The client is one of the largest home leasing companies in the U.S., operating at a national scale with a diverse portfolio of residential rental properties. Their business relies heavily on data to manage property performance, tenant information, financial reporting, maintenance operations, and executive-level analytics. Accuracy, speed, and reliability of data are critical to daily operations as well as long-term strategic planning.

Background

Home leasing organizations generate and consume data from multiple systems—property management platforms, CRM tools, ERP systems, financial applications, and operational databases. Historically, the client relied on a SQL Server–based enterprise data warehouse to consolidate and analyze this information.

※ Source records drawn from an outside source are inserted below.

# Protein modification > acetylation > NatC N-terminal acetylase complex

Organism: Lactuca sativa
Source: MapMan bin assignment (PLAZA 5.0)

Protein modification > acetylation > NatC N-terminal acetylase complex > catalytic component NAA30 (1):
Lsat_1_v5_gn_0_22620

Protein modification > acetylation > NatC N-terminal acetylase complex > auxiliary component NAA35 (1):
Lsat_1_v5_gn_8_61061

Identifier: 18.2.3
Parent terms: is a Protein modification > acetylation
Child terms with annotated genes: Protein modification > acetylation > NatC N-terminal acetylase complex > catalytic component NAA30 (1); Protein modification > acetylation > NatC N-terminal acetylase complex > auxiliary component NAA35 (1)
Kdo transfer to lipid IVA I

Organism: Volvox carteri
Source: VcarteriCyc enzyme list, placed on PMN pathways by enzyme name (computationally predicted pathway/genome database)

Identifier: KDOSYN-PWY
Pathway class: Kdo Transfer to Lipid IVA
Linked pathways: lipid A disaccharide (E. coli) -> lipid IVA biosynthesis; α-Kdo-(2->4)-α-Kdo-(2->6)-lipid IVA (E. coli) -> (Kdo)2-lipid A biosynthesis (E. coli); CMP-3-deoxy-β-D-manno-octulosonate -> CMP-3-deoxy-D-manno-octulosonate biosynthesis; lipid IVA (E. coli) -> lipid IVA biosynthesis
Evidence in the reference record: experimental

Steps:
1. CMP-3-deoxy-β-D-manno-octulosonate + lipid IVA (E. coli) => α-Kdo-(2→6)-lipid IVA (E. coli) + CMP + H+ (EC 2.4.99.12; KDOTRANS-RXN)
   enzyme: 3-deoxy-D-manno-octulosonic acid transferase, encoded by Vocar.0001s0120
2. CMP-3-deoxy-β-D-manno-octulosonate + α-Kdo-(2→6)-lipid IVA (E. coli) => α-Kdo-(2->4)-α-Kdo-(2->6)-lipid IVA (E. coli) + CMP + H+ (EC 2.4.99.13; KDOTRANS2-RXN)
   enzyme: KDO transferase, encoded by Vocar.0001s0120

Genes (1): Vocar.0001s0120
Beta-alanine biosynthesis in Spirodela intermedia

Class: Amino-acid biosynthesis. Proteins placed by automatic annotation (unreviewed entries).

Other members. Genes: SI7747_09011153 (A0A7I8J401)
Pathway: Base excision repair - Virgibacillus natechei
KEGG pathway vnt03410
Organism: Virgibacillus natechei (Prokaryotes > Bacteria > Bacilli > Virgibacillus)
Only part of this genome's gene assignments is listed here.
Class: Genetic Information Processing > Replication and repair

## Genes
* ligA (OLD84_05175): DNA ligase (NAD+) [K01972; EC 6.5.1.2]
* polA (OLD84_11930): DNA polymerase I [K02335; EC 2.7.7.7]
* mutY (OLD84_05645): A/G-specific adenine glycosylase [K03575; EC 3.2.2.31]
* recJ (OLD84_11435): single-stranded-DNA-specific exonuclease [K07462; EC 3.1.-.-]
* mutM (OLD84_11925): formamidopyrimidine-DNA glycosylase [K10563; EC 3.2.2.23, 4.2.99.18]
* nth (OLD84_10045): endonuclease III [K10773; EC 3.2.2.-, 4.2.99.18]
A0A8I6ASS6
Organism: Rattus norvegicus (translated from human by orthology)
Modification: phosphorylation
Evidence: text mining, prediction, high-throughput screens or automatic expansion of pathway diagrams; not curated as such by hand; the effect may be indirect

Proteins and sites reported downstream:
Kdr: Tyr1171 [REACH; PMID 29248508]
# Cell division > cytokinesis > preprophase microtubule organization > TON1-TRM-PP2A (TTP) preprophase band formation complex

Organism: Oryza sativa Japonica Group
Source: MapMan bin assignment (MapMan store resource 541)

Cell division > cytokinesis > preprophase microtubule organization > TON1-TRM-PP2A (TTP) preprophase band formation complex > component TON1 (2):
- LOC4351242 (protein TONNEAU 1a)
- LOC4349533 (protein TONNEAU 1a)

Cell division > cytokinesis > preprophase microtubule organization > TON1-TRM-PP2A (TTP) preprophase band formation complex > component TRM (3):
- LOC4343837 (protein LONGIFOLIA 1)
- LOC4342218 (protein LONGIFOLIA 1)
- LOC4333124 (protein LONGIFOLIA 2)

Cell division > cytokinesis > preprophase microtubule organization > TON1-TRM-PP2A (TTP) preprophase band formation complex > PP2A-phosphatase subcomplex (7):
LOC4328734, LOC4341364, LOC4337821, LOC4348601, LOC4346507, LOC4331747, LOC4334494

Identifier: 13.4.1.2
Parent terms: is a Cell division > cytokinesis > preprophase microtubule organization
Child terms with annotated genes: Cell division > cytokinesis > preprophase microtubule organization > TON1-TRM-PP2A (TTP) preprophase band formation complex > component TON1 (2); Cell division > cytokinesis > preprophase microtubule organization > TON1-TRM-PP2A (TTP) preprophase band formation complex > component TRM (3); Cell division > cytokinesis > preprophase microtubule organization > TON1-TRM-PP2A (TTP) preprophase band formation complex > PP2A-phosphatase subcomplex (7)
Murein Biosynthesis in Angelakisella massiliensis Marseille P3217
Subsystem of EMBL GEMs Angelakisella massiliensis Marseille P3217, a genome-scale metabolic model of Angelakisella massiliensis Marseille P3217. It holds 11 reactions and 3 genes.
The model file names no subsystems; reactions are grouped by the subsystem or pathway that their identifiers have in BiGG, VMH, KEGG or MetaCyc.

reaction | equation | compartment | EC | gene rule | PMID
Murein D,D-carboxypeptidase (murein5p3p) (periplasm) | H2O + Two linked disacharide pentapeptide and tripeptide murein units (uncrosslinked, middle of chain) -> D-Alanine + Two linked disacharide tetrapeptide and tripeptide murein units (uncrosslinked, middle of chain) | periplasm | 3.4.16.4 | WP_071434272.1 | -
Murein polymerizing transglycosylase | 2 Undecaprenyl-diphospho-N-acetylmuramoyl-(N-acetylglucosamine)-L-ala-D-glu-meso-2,6-diaminopimeloyl-D-ala-D-ala [cytosol] -> 2 H+ [cytosol] + 2 Undecaprenyl diphosphate [cytosol] + Two linked disacharide pentapeptide murein units (uncrosslinked, middle of chain) [periplasm] | several | - | WP_071432453.1 | -
Murein crosslinking transpeptidase 1A:(A2pm->D-ala) (periplasm) | Two linked disacharide pentapeptide murein units (uncrosslinked, middle of chain) -> D-Alanine + Two disacharide linked murein units, pentapeptide crosslinked tetrapeptide (A2pm->D-ala) (middle of chain) | periplasm | - | WP_071429236.1 | -
Murein D,D-carboxypeptidase (murein5px4p) (periplasm) | H2O + Two disacharide linked murein units, pentapeptide crosslinked tetrapeptide (A2pm->D-ala) (middle of chain) -> D-Alanine + Two disacharide linked murein units, tetrapeptide corsslinked tetrapeptide (A2pm->D-ala) (middle of chain) | periplasm | 3.4.16.4 | WP_071434272.1 | -
Murein crosslinking transpeptidase 1B:(A2pm->A2pm) (periplasm) | Two linked disacharide pentapeptide murein units (uncrosslinked, middle of chain) -> D-Alanyl-D-alanine + Two disacharide linked murein units, pentapeptide corsslinked tripeptide (A2pm->A2pm) (middle of chain) | periplasm | - | WP_071429236.1 | -
Murein L,D-carboxypeptidase (murein5px3p) (periplasm) | H2O + Two disacharide linked murein units, pentapeptide corsslinked tripeptide (A2pm->A2pm) (middle of chain) -> D-Alanyl-D-alanine + Two disacharide linked murein units, tripeptide crosslinked tripeptide (A2pm->A2pm) (middle of chain) | periplasm | 3.4.17.13 | - | -
Murein D,D-carboxypeptidase (murein5p5p) (periplasm) | H2O + Two linked disacharide pentapeptide murein units (uncrosslinked, middle of chain) -> D-Alanine + Two linked disacharide pentapeptide and tetrapeptide murein units (uncrosslinked, middle of chain) | periplasm | 3.4.16.4 | WP_071434272.1 | -
Murein D,D-carboxypeptidase (murein5p4p) (periplasm) | H2O + Two linked disacharide pentapeptide and tetrapeptide murein units (uncrosslinked, middle of chain) -> D-Alanine + Two linked disacharide tetrapeptide murein units (uncrosslinked, middle of chain) | periplasm | 3.4.16.4 | WP_071434272.1 | -
Murein polymerizing transglycosylase 2 (three linked units) | Undecaprenyl-diphospho-N-acetylmuramoyl-(N-acetylglucosamine)-L-ala-D-glu-meso-2,6-diaminopimeloyl-D-ala-D-ala [cytosol] + Two linked disacharide pentapeptide murein units (uncrosslinked, middle of chain) [periplasm] -> H+ [cytosol] + Undecaprenyl diphosphate [cytosol] + Three linked disacharide pentapeptide murein units (uncrosslinked, middle of chain) [periplasm] | several | - | - | -
Murein crosslinking transpeptidase 1A:(A2pm->D-ala) (periplasm) | Three linked disacharide pentapeptide murein units (uncrosslinked, middle of chain) -> 2 D-Alanine + Three disacharide linked murein units (pentapeptide crosslinked tetrapeptide (A2pm->D-ala) tetrapeptide corsslinked tetrapeptide (A2pm->D-ala)) (middle of chain) | periplasm | - | WP_071429236.1 | -
Murein D,D-carboxypeptidase (murein5px4px4p) (periplasm) | H2O + Three disacharide linked murein units (pentapeptide crosslinked tetrapeptide (A2pm->D-ala) tetrapeptide corsslinked tetrapeptide (A2pm->D-ala)) (middle of chain) -> D-Alanine + Three disacharide linked murein units (tetrapeptide crosslinked tetrapeptide (A2pm->D-ala) & tetrapeptide corsslinked tetrapeptide (A2pm->D-ala)) (middle of chain) | periplasm | 3.4.16.4 | WP_071434272.1 | -

Genes: WP_071429236.1, WP_071434272.1, WP_071432453.1
Organism: Actinomadura latina. Proteins placed by automatic annotation (unreviewed entries).

Sub-pathway: (4-hydroxyphenyl)pyruvate from prephenate (NAD(+) route)
Step 1 of 1: prephenate dehydrogenase (EC 1.3.1.12). Genes: HGB48_15680 (A0A846Z4K4)
  prephenate + NAD(+) = 3-(4-hydroxyphenyl)pyruvate + CO2 + NADH [RHEA:13869]

Pathway: L-tyrosine biosynthesis (amino-acid biosynthesis) in Actinomadura latina.
L-tyrosine biosynthesis in Mixta intestinalis

Class: Amino-acid biosynthesis. Proteins placed by automatic annotation (unreviewed entries).

Sub-pathway: (4-hydroxyphenyl)pyruvate from prephenate (NAD(+) route)
Step 1 of 1: prephenate dehydrogenase (EC 1.3.1.12); chorismate mutase (EC 5.4.99.5). Genes: tyrA (C7M51_02489, A0A6P1Q1S1)
  prephenate + NAD(+) = 3-(4-hydroxyphenyl)pyruvate + CO2 + NADH [RHEA:13869]
  chorismate = prephenate [RHEA:13897]
Organism: Actinomadura hallensis. Proteins placed by automatic annotation (unreviewed entries).

Sub-pathway: (4-hydroxyphenyl)pyruvate from prephenate (NAD(+) route)
Step 1 of 1: prephenate dehydrogenase (EC 1.3.1.12). Genes: FHX41_3604 (A0A543IH53)
  prephenate + NAD(+) = 3-(4-hydroxyphenyl)pyruvate + CO2 + NADH [RHEA:13869]

Pathway: L-tyrosine biosynthesis (amino-acid biosynthesis) in Actinomadura hallensis.
[Fatty acid biosynthesis, elongation (module M00083, complete in this genome)]
1) Acetyl-[acyl-carrier protein] + Malonyl-[acyl-carrier protein] => Acetoacetyl-[acp]. Acetyl-[acyl-carrier protein] + Malonyl-[acyl-carrier protein] <=> Acetoacetyl-[acp] + CO2 + Acyl-carrier protein (R04355, EC 2.3.1.179, 2.3.1.85). Catalysed by fatty acid synthase, animal type: FASN (104577701); 3-oxoacyl-[acyl-carrier-protein] synthase II: OXSM (104580837).
2) Acetoacetyl-[acp] <=> (3R)-3-Hydroxybutanoyl-[acyl-carrier protein]. (3R)-3-Hydroxybutanoyl-[acyl-carrier protein] + NADP+ <=> Acetoacetyl-[acp] + NADPH + H+ (R04533, EC 2.3.1.85, 1.1.1.-). Catalysed by fatty acid synthase, animal type: FASN; carbonyl reductase 4 / 3-oxoacyl-[acyl-carrier protein] reductase beta subunit: CBR4 (104580680).
3) (3R)-3-Hydroxybutanoyl-[acyl-carrier protein] <=> But-2-enoyl-[acyl-carrier protein]. (3R)-3-Hydroxybutanoyl-[acyl-carrier protein] <=> But-2-enoyl-[acyl-carrier protein] + H2O (R04428, EC 2.3.1.85). Catalysed by fatty acid synthase, animal type: FASN.
4) But-2-enoyl-[acyl-carrier protein] <=> Butyryl-[acp]. Butyryl-[acp] + NADP+ <=> But-2-enoyl-[acyl-carrier protein] + NADPH + H+ (R04430, EC 2.3.1.85, 1.3.1.-). Catalysed by fatty acid synthase, animal type: FASN; mitochondrial enoyl-[acyl-carrier protein] reductase / trans-2-enoyl-CoA reductase: MECR (104572223).
5) Butyryl-[acp] + Malonyl-[acyl-carrier protein] => 3-Oxohexanoyl-[acp]. Butyryl-[acp] + Malonyl-[acyl-carrier protein] <=> 3-Oxohexanoyl-[acp] + CO2 + Acyl-carrier protein (R04952, EC 2.3.1.179, 2.3.1.85). Catalysed by fatty acid synthase, animal type: FASN; 3-oxoacyl-[acyl-carrier-protein] synthase II: OXSM.
6) 3-Oxohexanoyl-[acp] <=> (3R)-3-Hydroxyhexanoyl-[acyl-carrier protein]. (3R)-3-Hydroxyhexanoyl-[acyl-carrier protein] + NADP+ <=> 3-Oxohexanoyl-[acp] + NADPH + H+ (R04953, EC 2.3.1.85, 1.1.1.-). Catalysed by fatty acid synthase, animal type: FASN; carbonyl reductase 4 / 3-oxoacyl-[acyl-carrier protein] reductase beta subunit: CBR4.
7) (3R)-3-Hydroxyhexanoyl-[acyl-carrier protein] <=> trans-Hex-2-enoyl-[acp]. (3R)-3-Hydroxyhexanoyl-[acyl-carrier protein] <=> trans-Hex-2-enoyl-[acp] + H2O (R04954, EC 2.3.1.85). Catalysed by fatty acid synthase, animal type: FASN.
8) trans-Hex-2-enoyl-[acp] <=> Hexanoyl-[acp]. Hexanoyl-[acp] + NADP+ <=> trans-Hex-2-enoyl-[acp] + NADPH + H+ (R04956, EC 2.3.1.85, 1.3.1.-). Catalysed by fatty acid synthase, animal type: FASN; mitochondrial enoyl-[acyl-carrier protein] reductase / trans-2-enoyl-CoA reductase: MECR.
9) Hexanoyl-[acp] + Malonyl-[acyl-carrier protein] => 3-Oxooctanoyl-[acp]. Hexanoyl-[acp] + Malonyl-[acyl-carrier protein] <=> 3-Oxooctanoyl-[acp] + CO2 + Acyl-carrier protein (R04957, EC 2.3.1.179, 2.3.1.85). Catalysed by fatty acid synthase, animal type: FASN; 3-oxoacyl-[acyl-carrier-protein] synthase II: OXSM.
10) 3-Oxooctanoyl-[acp] <=> (3R)-3-Hydroxyoctanoyl-[acyl-carrier protein]. (3R)-3-Hydroxyoctanoyl-[acyl-carrier protein] + NADP+ <=> 3-Oxooctanoyl-[acp] + NADPH + H+ (R04536, EC 2.3.1.85, 1.1.1.-). Catalysed by fatty acid synthase, animal type: FASN; carbonyl reductase 4 / 3-oxoacyl-[acyl-carrier protein] reductase beta subunit: CBR4.
11) (3R)-3-Hydroxyoctanoyl-[acyl-carrier protein] <=> trans-Oct-2-enoyl-[acp]. (3R)-3-Hydroxyoctanoyl-[acyl-carrier protein] <=> trans-Oct-2-enoyl-[acp] + H2O (R04537, EC 2.3.1.85). Catalysed by fatty acid synthase, animal type: FASN.
12) trans-Oct-2-enoyl-[acp] <=> Octanoyl-[acp]. Octanoyl-[acp] + NADP+ <=> trans-Oct-2-enoyl-[acp] + NADPH + H+ (R04959, EC 2.3.1.85, 1.3.1.-). Catalysed by fatty acid synthase, animal type: FASN; mitochondrial enoyl-[acyl-carrier protein] reductase / trans-2-enoyl-CoA reductase: MECR.
13) Octanoyl-[acp] + Malonyl-[acyl-carrier protein] => 3-Oxodecanoyl-[acp]. Octanoyl-[acp] + Malonyl-[acyl-carrier protein] <=> 3-Oxodecanoyl-[acp] + CO2 + Acyl-carrier protein (R04960, EC 2.3.1.179, 2.3.1.85). Catalysed by fatty acid synthase, animal type: FASN; 3-oxoacyl-[acyl-carrier-protein] synthase II: OXSM.
14) 3-Oxodecanoyl-[acp] <=> (3R)-3-Hydroxydecanoyl-[acyl-carrier protein]. (3R)-3-Hydroxydecanoyl-[acyl-carrier protein] + NADP+ <=> 3-Oxodecanoyl-[acp] + NADPH (R04534, EC 2.3.1.85, 1.1.1.-). Catalysed by fatty acid synthase, animal type: FASN; carbonyl reductase 4 / 3-oxoacyl-[acyl-carrier protein] reductase beta subunit: CBR4.
15) (3R)-3-Hydroxydecanoyl-[acyl-carrier protein] <=> trans-Dec-2-enoyl-[acp]. (3R)-3-Hydroxydecanoyl-[acyl-carrier protein] <=> trans-Dec-2-enoyl-[acp] + H2O (R04535, EC 2.3.1.85). Catalysed by fatty acid synthase, animal type: FASN.
16) trans-Dec-2-enoyl-[acp] <=> Decanoyl-[acp]. Decanoyl-[acp] + NADP+ <=> trans-Dec-2-enoyl-[acp] + NADPH + H+ (R04962, EC 2.3.1.85, 1.3.1.-). Catalysed by fatty acid synthase, animal type: FASN; mitochondrial enoyl-[acyl-carrier protein] reductase / trans-2-enoyl-CoA reductase: MECR.
17) Decanoyl-[acp] + Malonyl-[acyl-carrier protein] => 3-Oxododecanoyl-[acp]. Decanoyl-[acp] + Malonyl-[acyl-carrier protein] <=> 3-Oxododecanoyl-[acp] + CO2 + Acyl-carrier protein (R04963, EC 2.3.1.179, 2.3.1.85). Catalysed by fatty acid synthase, animal type: FASN; 3-oxoacyl-[acyl-carrier-protein] synthase II: OXSM.
18) 3-Oxododecanoyl-[acp] <=> (3R)-3-Hydroxydodecanoyl-[acyl-carrier protein]. (3R)-3-Hydroxydodecanoyl-[acyl-carrier protein] + NADP+ <=> 3-Oxododecanoyl-[acp] + NADPH + H+ (R04964, EC 2.3.1.85, 1.1.1.-). Catalysed by fatty acid synthase, animal type: FASN; carbonyl reductase 4 / 3-oxoacyl-[acyl-carrier protein] reductase beta subunit: CBR4.
19) (3R)-3-Hydroxydodecanoyl-[acyl-carrier protein] <=> trans-Dodec-2-enoyl-[acp]. (3R)-3-Hydroxydodecanoyl-[acyl-carrier protein] <=> trans-Dodec-2-enoyl-[acp] + H2O (R04965, EC 2.3.1.85). Catalysed by fatty acid synthase, animal type: FASN.
20) trans-Dodec-2-enoyl-[acp] <=> Dodecanoyl-[acyl-carrier protein]. Dodecanoyl-[acyl-carrier protein] + NADP+ <=> trans-Dodec-2-enoyl-[acp] + NADPH + H+ (R04725, EC 2.3.1.85, 1.3.1.-). Catalysed by fatty acid synthase, animal type: FASN; mitochondrial enoyl-[acyl-carrier protein] reductase / trans-2-enoyl-CoA reductase: MECR.
21) Dodecanoyl-[acyl-carrier protein] + Malonyl-[acyl-carrier protein] => 3-Oxotetradecanoyl-[acp]. Dodecanoyl-[acyl-carrier protein] + Malonyl-[acyl-carrier protein] <=> 3-Oxotetradecanoyl-[acp] + CO2 + Acyl-carrier protein (R04726, EC 2.3.1.179, 2.3.1.85). Catalysed by fatty acid synthase, animal type: FASN; 3-oxoacyl-[acyl-carrier-protein] synthase II: OXSM.
22) 3-Oxotetradecanoyl-[acp] <=> (3R)-3-Hydroxytetradecanoyl-[acyl-carrier protein]. (3R)-3-Hydroxytetradecanoyl-[acyl-carrier protein] + NADP+ <=> 3-Oxotetradecanoyl-[acp] + NADPH + H+ (R04566, EC 2.3.1.85, 1.1.1.-). Catalysed by fatty acid synthase, animal type: FASN; carbonyl reductase 4 / 3-oxoacyl-[acyl-carrier protein] reductase beta subunit: CBR4.
23) (3R)-3-Hydroxytetradecanoyl-[acyl-carrier protein] <=> trans-Tetradec-2-enoyl-[acp]. (3R)-3-Hydroxytetradecanoyl-[acyl-carrier protein] <=> trans-Tetradec-2-enoyl-[acp] + H2O (R04568, EC 2.3.1.85). Catalysed by fatty acid synthase, animal type: FASN.
24) trans-Tetradec-2-enoyl-[acp] <=> Tetradecanoyl-[acp]. Tetradecanoyl-[acp] + NADP+ <=> trans-Tetradec-2-enoyl-[acp] + NADPH + H+ (R04967, EC 2.3.1.85, 1.3.1.-). Catalysed by fatty acid synthase, animal type: FASN; mitochondrial enoyl-[acyl-carrier protein] reductase / trans-2-enoyl-CoA reductase: MECR.
25) Tetradecanoyl-[acp] + Malonyl-[acyl-carrier protein] => 3-Oxohexadecanoyl-[acp]. Tetradecanoyl-[acp] + Malonyl-[acyl-carrier protein] <=> 3-Oxohexadecanoyl-[acp] + CO2 + Acyl-carrier protein (R04968, EC 2.3.1.179, 2.3.1.85). Catalysed by fatty acid synthase, animal type: FASN; 3-oxoacyl-[acyl-carrier-protein] synthase II: OXSM.
26) 3-Oxohexadecanoyl-[acp] <=> (3R)-3-Hydroxypalmitoyl-[acyl-carrier protein]. (3R)-3-Hydroxypalmitoyl-[acyl-carrier protein] + NADP+ <=> 3-Oxohexadecanoyl-[acp] + NADPH + H+ (R04543, EC 2.3.1.85, 1.1.1.-). Catalysed by fatty acid synthase, animal type: FASN; carbonyl reductase 4 / 3-oxoacyl-[acyl-carrier protein] reductase beta subunit: CBR4.
27) (3R)-3-Hydroxypalmitoyl-[acyl-carrier protein] <=> trans-Hexadec-2-enoyl-[acp]. (3R)-3-Hydroxypalmitoyl-[acyl-carrier protein] <=> trans-Hexadec-2-enoyl-[acp] + H2O (R04544, EC 2.3.1.85). Catalysed by fatty acid synthase, animal type: FASN.
28) trans-Hexadec-2-enoyl-[acp] <=> Hexadecanoyl-[acp]. Hexadecanoyl-[acp] + NADP+ <=> trans-Hexadec-2-enoyl-[acp] + NADPH + H+ (R04970, EC 2.3.1.85, 1.3.1.-). Catalysed by fatty acid synthase, animal type: FASN; mitochondrial enoyl-[acyl-carrier protein] reductase / trans-2-enoyl-CoA reductase: MECR.
A KEGG organism pathway
Organism: Actinomyces israelii (Prokaryotes > Bacteria > Actinomycetota > Actinomyces)

## Reaction sequence 1
1. Tetrahydrofolate <=> 5,10-Methylenetetrahydrofolate. 5,10-Methylenetetrahydrofolate + Glycine + H2O <=> Tetrahydrofolate + L-Serine (R00945, EC 2.1.2.1). Catalysed by glycine hydroxymethyltransferase: glyA1 (NCTC12972_00339).
2. 5,10-Methylenetetrahydrofolate <=> 5,10-Methenyltetrahydrofolate. 5,10-Methylenetetrahydrofolate + NADP+ <=> 5,10-Methenyltetrahydrofolate + NADPH (R01220, EC 1.5.1.5). Catalysed by methylenetetrahydrofolate dehydrogenase (NADP+) / methenyltetrahydrofolate cyclohydrolase: folD (NCTC12972_00340).
3. 5,10-Methenyltetrahydrofolate <=> 10-Formyltetrahydrofolate. 5,10-Methenyltetrahydrofolate + H2O <=> 10-Formyltetrahydrofolate + H+ (R01655, EC 3.5.4.9). Catalysed by methylenetetrahydrofolate dehydrogenase (NADP+) / methenyltetrahydrofolate cyclohydrolase: folD.
4. 10-Formyltetrahydrofolate <=> Tetrahydrofolate. Tetrahydrofolate + Formate + ATP <=> ADP + Orthophosphate + 10-Formyltetrahydrofolate (R00943, EC 6.3.4.3). Catalysed by formate--tetrahydrofolate ligase: fhs (AIF0345_1150).

## Further reactions
* 5,10-Methylenetetrahydrofolate <=> Dihydrofolate. dUMP + 5,10-Methylenetetrahydrofolate <=> Dihydrofolate + dTMP (R02101, EC 2.1.1.45). Catalysed by thymidylate synthase: thyA (NCTC12972_00385).
* Dihydrofolate <=> Tetrahydrofolate. Tetrahydrofolate + NAD+ <=> Dihydrofolate + NADH + H+ (R00936, EC 1.5.1.3). Catalysed by dihydrofolate reductase: folA (NCTC12972_00384).
* Dihydrofolate <=> Tetrahydrofolate. Tetrahydrofolate + NADP+ <=> Dihydrofolate + NADPH + H+ (R00939, EC 1.5.1.3). Catalysed by dihydrofolate reductase: folA.
* 5,10-Methylenetetrahydrofolate => 5-Methyltetrahydrofolate. 5-Methyltetrahydrofolate + NAD+ <=> 5,10-Methylenetetrahydrofolate + NADH + H+ (R07168, EC 1.5.1.54). Catalysed by methylenetetrahydrofolate reductase (NADH): metF (NCTC12972_01715).
* Folinic acid => 5,10-Methenyltetrahydrofolate. ATP + Folinic acid + H+ <=> ADP + Orthophosphate + 5,10-Methenyltetrahydrofolate (R02301, EC 6.3.3.2). Catalysed by 5-formyltetrahydrofolate cyclo-ligase: NCTC12972_02154.
* 10-Formyltetrahydrofolate => Tetrahydrofolate. 10-Formyltetrahydrofolate + H2O <=> Formate + Tetrahydrofolate (R00944, EC 3.5.1.10). Catalysed by formyltetrahydrofolate deformylase: purU (NCTC12972_00332).
* 10-Formyltetrahydrofolate => Tetrahydrofolate. L-Methionyl-tRNA + 10-Formyltetrahydrofolate <=> Tetrahydrofolate + N-Formylmethionyl-tRNA (R03940, EC 2.1.2.9). Catalysed by methionyl-tRNA formyltransferase: fmt (NCTC12972_00814).
* 10-Formyltetrahydrofolate <=> Tetrahydrofolate. 10-Formyltetrahydrofolate + 1-(5'-Phosphoribosyl)-5-amino-4-imidazolecarboxamide <=> Tetrahydrofolate + 1-(5'-Phosphoribosyl)-5-formamido-4-imidazolecarboxamide (R04560, EC 2.1.2.3). Catalysed by phosphoribosylaminoimidazolecarboxamide formyltransferase / IMP cyclohydrolase: purH (NCTC12972_00312).
* Folate => Tetrahydrofolate. Tetrahydrofolate + 2 NAD+ <=> Folate + 2 NADH + 2 H+ (R00937, EC 1.5.1.3). Catalysed by dihydrofolate reductase: folA.
* Folate => Tetrahydrofolate. Tetrahydrofolate + 2 NADP+ <=> Folate + 2 NADPH + 2 H+ (R00940, EC 1.5.1.3). Catalysed by dihydrofolate reductase: folA.
* Folate <=> Dihydrofolate. Dihydrofolate + NAD+ <=> Folate + NADH + H+ (R02235, EC 1.5.1.3). Catalysed by dihydrofolate reductase: folA.
* Folate <=> Dihydrofolate. Dihydrofolate + NADP+ <=> Folate + NADPH + H+ (R02236, EC 1.5.1.3). Catalysed by dihydrofolate reductase: folA.

This pathway is One carbon pool by folate - Actinomyces israelii.
KEGG pathway air00670
Class: Metabolism > Metabolism of cofactors and vitamins

## Modules complete in this genome
* C1-unit interconversion, prokaryotes (M00140)
* Glycine cleavage system (M00621)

While SQL Server had served as a dependable foundation for years, increasing data volumes and a growing need for near real-time analytics exposed several limitations. Scaling compute resources was complex and expensive, performance degraded during peak usage, and the infrastructure required continuous maintenance. As a result, leadership began evaluating data warehouse migration to Snowflake as a long-term solution that could offer elasticity, performance isolation, and predictable cost control.

Challenges 

The decision to pursue a Snowflake migration from SQL Server was driven by multiple operational and technical challenges:

  • Complex maintenance overhead: The SQL Server enterprise data warehouse depended on a legacy Microsoft stack, including SSIS (SQL Server Integration Services). Managing ETL workflows, tuning performance, and maintaining infrastructure required significant manual effort and specialized expertise.
  • Performance and scalability constraints: Compute resources were shared across analysts, BI teams, and data engineers. During peak query times, performance degraded, leading to slower insights and delayed reporting for business users.
  • High operational costs: Licensing, infrastructure upgrades, and ongoing maintenance pushed annual costs to approximately $250,000, making the existing platform increasingly unsustainable.
  • Limited agility for analytics growth: Adding new data sources or scaling workloads required extensive planning, slowing down innovation and experimentation across analytics teams.

Solution

The client undertook a phased data warehouse migration to Snowflake, designed to modernize the data stack while minimizing business disruption. Key components of the solution included:

  • Modernizing ETL pipelines: ETL workflows were migrated from SSIS to AWS Glue, with dbt (Data Build Tool) used for scalable, version-controlled data transformations. This modernization reduced ETL processing time from 3.5 hours to 1.5 hours, freeing up compute resources and improving data freshness.
  • SSAS cube continuity: Existing SSAS cubes, used for aggregation and pre-calculated metrics, were reconfigured to point directly to Snowflake. This ensured continuity in reporting and allowed business users to access familiar dashboards during and after the migration.
  • Migration of core data sources: Data from key operational systems—including Salesforce (ERP) and Yardi (CRM)—was successfully migrated into Snowflake, creating a consolidated analytics platform.
  • Centralizing analytics on Snowflake: Snowflake became the single source of truth for enterprise analytics, enabling consistent metrics, simplified governance, and better collaboration across teams.

Outcomes

The Snowflake migration from SQL Server delivered measurable improvements across performance, cost, and operational efficiency:

  • Improved data accuracy
    The migrated SSAS cubes reflected Snowflake data accurately, ensuring trusted financial and operational reporting.
  • 40% performance improvement
    Query response times improved significantly, enabling faster insights and more responsive analytics for business users.
  • 93% reduction in operational costs
    Annual data warehouse costs dropped from $250K to $17K, delivering substantial savings and improving overall profitability.
  • Reduced ETL cycle time
    Modern ETL pipelines cut processing time by more than 50%, improving data availability and system efficiency.
  • Faster disaster recovery
    Snowflake’s cloud-native architecture enabled data recovery within an hour, compared to days on SQL Server, dramatically improving business continuity.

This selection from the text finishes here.